Content starts

mono-trans, poly-cis decaprenyl phosphate biosynthesis in an organism or community that the file does not name
Subsystem of Clostridium_sp_M62 (aitorres2/Analysis-of-Metabolic-Interactions-in-a-Synthetic-Consortium-Including-Butyrogenic-Gut-Microbes), a genome-scale metabolic model of an organism or community that the file does not name. It holds 4 reactions and 2 genes.

- Isopentenyldiphosphate <-> DMAPP in the cytosol. Isopentenyl-diphosphate delta3-delta2-isomerase (EC 5.3.3.2), no gene assigned. KEGG R01123; MetaNetX MNXR100796.
- Isopentenyldiphosphate + DMAPP <-> PPi + H+ + Geranyldiphosphate in the cytosol. Dimethylallyl-diphosphate:isopentenyl-diphosphate (EC 2.5.1.1), encoded by contig_36_150670_149795. KEGG R01658; MetaNetX MNXR97512.
- Isopentenyl phosphate <-> DMAP in the cytosol. Isopentenyl phosphate isomerase (EC 5.3.3.2), no gene assigned.
- 7 Isopentenyldiphosphate + (2Z,6E)-Farnesyl diphosphate -> 7 PPi + 9 H+ + (2Z,6Z,10Z,14Z,18Z,22Z,26Z,30Z,34E)-Decaprenyl diphosphate in the cytosol. (2Z,6E)-farnesyl-diphosphate:isopentenyl-diphosphate farnesylcistransferase (adding 7 isopentenyl units) (EC 2.5.1.86), encoded by contig_21_99322_98630.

Content ends

→ What is needed: For the string "assigned", search the preceding data and copy every line that includes it.

→ Task output:
- Isopentenyldiphosphate <-> DMAPP in the cytosol. Isopentenyl-diphosphate delta3-delta2-isomerase (EC 5.3.3.2), no gene assigned. KEGG R01123; MetaNetX MNXR100796.
- Isopentenyl phosphate <-> DMAP in the cytosol. Isopentenyl phosphate isomerase (EC 5.3.3.2), no gene assigned.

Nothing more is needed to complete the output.